### Work to complete
Your reply should be an exact copy of the lines from the one that holds "Paper: CMTM7 inhibits" to the end of the data below.

### Data block
☆ ☆ ☆ ☆ ☆

Pathway figure: CMTM7 inhibits TLR4 signaling pathway via promoting Rab5 activation and alleviates acute liver injury
Paper: CMTM7 inhibits TLR4 signaling pathway via promoting Rab5 activation and alleviates acute liver injury. Yingzhe Sun, et al. Cell Mol Life Sci. 2025 Dec;82(1). PMC12149389, F9
Candidate Homo sapiens genes, from OCR of the figure and alias matching: CMTM7, HMGB1, TLR4, MYD88

Caption: Mechanism of CMTM7 in suppressing TLR4 signaling pathway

☆ ☆ ☆ ☆ ☆

### Your solution
Paper: CMTM7 inhibits TLR4 signaling pathway via promoting Rab5 activation and alleviates acute liver injury. Yingzhe Sun, et al. Cell Mol Life Sci. 2025 Dec;82(1). PMC12149389, F9
Candidate Homo sapiens genes, from OCR of the figure and alias matching: CMTM7, HMGB1, TLR4, MYD88

Caption: Mechanism of CMTM7 in suppressing TLR4 signaling pathway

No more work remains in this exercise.